# WORK TO BE COMPLETED
Begin at the line below that has "Genes: 1423802_._3_._peg_._2037 or" and stop after the line that has "Genes: (1423802_._3_._peg_._41 or". Please restate only those lines, word for word.

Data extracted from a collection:

____________

Compounds on the map:
UDP; DNA; RNA; CMP; CTP; L-Glutamine; UTP; Urea; beta-Alanine; UMP; Uracil; CDP; 5-Phospho-alpha-D-ribose 1-diphosphate; Carbamoyl phosphate; Thymine; Thymidine; 3-Oxopropanoate; dCMP; Orotate; Uridine; (S)-Dihydroorotate; dTDP; dTMP; dUMP; Cytosine; Malonate; 5,6-Dihydrouracil; N-Carbamoyl-L-aspartate; dCTP; dTTP; dUTP; Cytidine; Deoxyuridine; 2-Deoxy-D-ribose 1-phosphate; dCDP; Barbiturate; Deoxycytidine; 3',5'-Cyclic CMP; 3-Hydroxypropanoate; Orotidine 5'-phosphate; Pseudouridine 5'-phosphate; (R)-3-Amino-2-methylpropanoate; dUDP; 3'-UMP; Carbamate; Pseudouridine; Methylmalonate; 2',3'-Cyclic CMP; 2',3'-Cyclic UMP; 5-Methylcytosine; 3-Ureidopropionate; 5-Hydroxymethyldeoxycytidylate; 5-Methylbarbiturate; 3'-CMP; P1,P4-Bis(5'-uridyl) tetraphosphate; 2'-Deoxy-5-hydroxymethylcytidine-5'-diphosphate; 2'-Deoxy-5-hydroxymethylcytidine-5'-triphosphate; 3-Oxo-3-ureidopropanoate; (Z)-3-Ureidoacrylate peracid; (Z)-3-Peroxyaminoacrylate; Aminoacrylate; Ureidoacrylate; 3-Oxo-3-ureidoisobutyrate; (R)-5,6-Dihydrothymine; (R)-3-Ureidoisobutyrate; 3',5'-Cyclic UMP

Modules complete in this genome:
* Pyrimidine degradation, uracil => beta-alanine, thymine => 3-aminoisobutanoate (M00046)
* Pyrimidine ribonucleotide biosynthesis, UMP => UDP/UTP,CDP/CTP (M00052)
* Deoxyribonucleotide biosynthesis, ADP/GDP/CDP/UDP => dATP/dGTP/dCTP/dUTP (M00053)
* Pyrimidine deoxyribonucleotide biosynthesis, UDP => dTTP (M00938)

Related pathways:
* Pentose phosphate pathway; Arginine biosynthesis; Alanine, aspartate and glutamate metabolism; Valine, leucine and isoleucine degradation; beta-Alanine metabolism
Lactobacillus senioris DSM 24302 = JCM 17472 (Tjmoutinho/Lactobacillus): Pyruvate metabolism
Organism: Lentilactobacillus senioris DSM 24302 = JCM 17472
9 reactions and 16 genes.
The model file names no subsystems; reactions are grouped by the subsystem or pathway that their identifiers have in BiGG, VMH, KEGG or MetaCyc.

1. (R)-Lactate:ferricytochrome-c 2-oxidoreductase (rxn00146_c), EC 1.1.2.4
   2 Cytochrome c3+ + D-Lactate ⇌ Pyruvate + 2 H+ + 2 Cytochrome c2+  (cytosol)
   Genes: 1423802_._3_._peg_._41 or 1423802_._3_._peg_._42

2. Pyruvate:oxygen 2-oxidoreductase (phosphorylating) (rxn00152_c), EC 1.2.3.3
   O2 + Phosphate + Pyruvate + H+ → CO2 + H2O2 + Acetylphosphate  (cytosol)
   Genes: 1423802_._3_._peg_._2037 or 1423802_._3_._peg_._353 or 1423802_._3_._peg_._355

3. diphosphate:acetate phosphotransferase (rxn00230_c), EC 2.7.2.12
   PPi + Acetate ⇌ Phosphate + Acetylphosphate  (cytosol)
   Genes: 1423802_._3_._peg_._1629 or 1423802_._3_._peg_._1771 or 1423802_._3_._peg_._1772

4. (R)-Lactate:NAD+ oxidoreductase (rxn00500_c), EC 1.1.1.28
   NAD + D-Lactate ⇌ NADH + Pyruvate + H+  (cytosol)
   Genes: (1423802_._3_._peg_._41 or 1423802_._3_._peg_._42) or (1423802_._3_._peg_._41 or 1423802_._3_._peg_._42)

5. (S)-Lactate:ferricytochrome-c 2-oxidoreductase (rxn00145_c), EC 1.1.2.3
   2 Cytochrome c3+ + L-Lactate ⇌ Pyruvate + 2 H+ + 2 Cytochrome c2+  (cytosol)
   Genes: 1423802_._3_._peg_._2116

6. ATP:pyruvate,phosphate phosphotransferase (rxn00151_c), EC 2.7.9.1
   ATP + Phosphate + Pyruvate ⇌ PPi + AMP + Phosphoenolpyruvate + 2 H+  (cytosol)
   Genes: 1423802_._3_._peg_._1619 or 1423802_._3_._peg_._1621 or 1423802_._3_._peg_._1622

7. oxaloacetate carboxy-lyase (pyruvate-forming) (rxn00162_c), EC 1.1.1.38, 1.1.1.40, 4.1.1.112
   Oxaloacetate + H+ → CO2 + Pyruvate  (cytosol)
   Genes: 1423802_._3_._peg_._643

8. (S)-malate:NAD+ oxidoreductase (decarboxylating) (rxn00159_c), EC 1.1.1.38, 1.1.1.39
   NAD + L-Malate → NADH + CO2 + Pyruvate  (cytosol)
   Genes: 1423802_._3_._peg_._990 or 1423802_._3_._peg_._991

9. (S)-lactate acetaldehyde-lyase (formate-forming) (rxn00542_c), EC 4.1.2.36
   L-Lactate ⇌ Formate + Acetaldehyde  (cytosol)
   Genes: 1423802_._3_._peg_._1861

____________

# ANSWER SECTION
   Genes: 1423802_._3_._peg_._2037 or 1423802_._3_._peg_._353 or 1423802_._3_._peg_._355

3. diphosphate:acetate phosphotransferase (rxn00230_c), EC 2.7.2.12
   PPi + Acetate ⇌ Phosphate + Acetylphosphate  (cytosol)
   Genes: 1423802_._3_._peg_._1629 or 1423802_._3_._peg_._1771 or 1423802_._3_._peg_._1772

4. (R)-Lactate:NAD+ oxidoreductase (rxn00500_c), EC 1.1.1.28
   NAD + D-Lactate ⇌ NADH + Pyruvate + H+  (cytosol)
   Genes: (1423802_._3_._peg_._41 or 1423802_._3_._peg_._42) or (1423802_._3_._peg_._41 or 1423802_._3_._peg_._42)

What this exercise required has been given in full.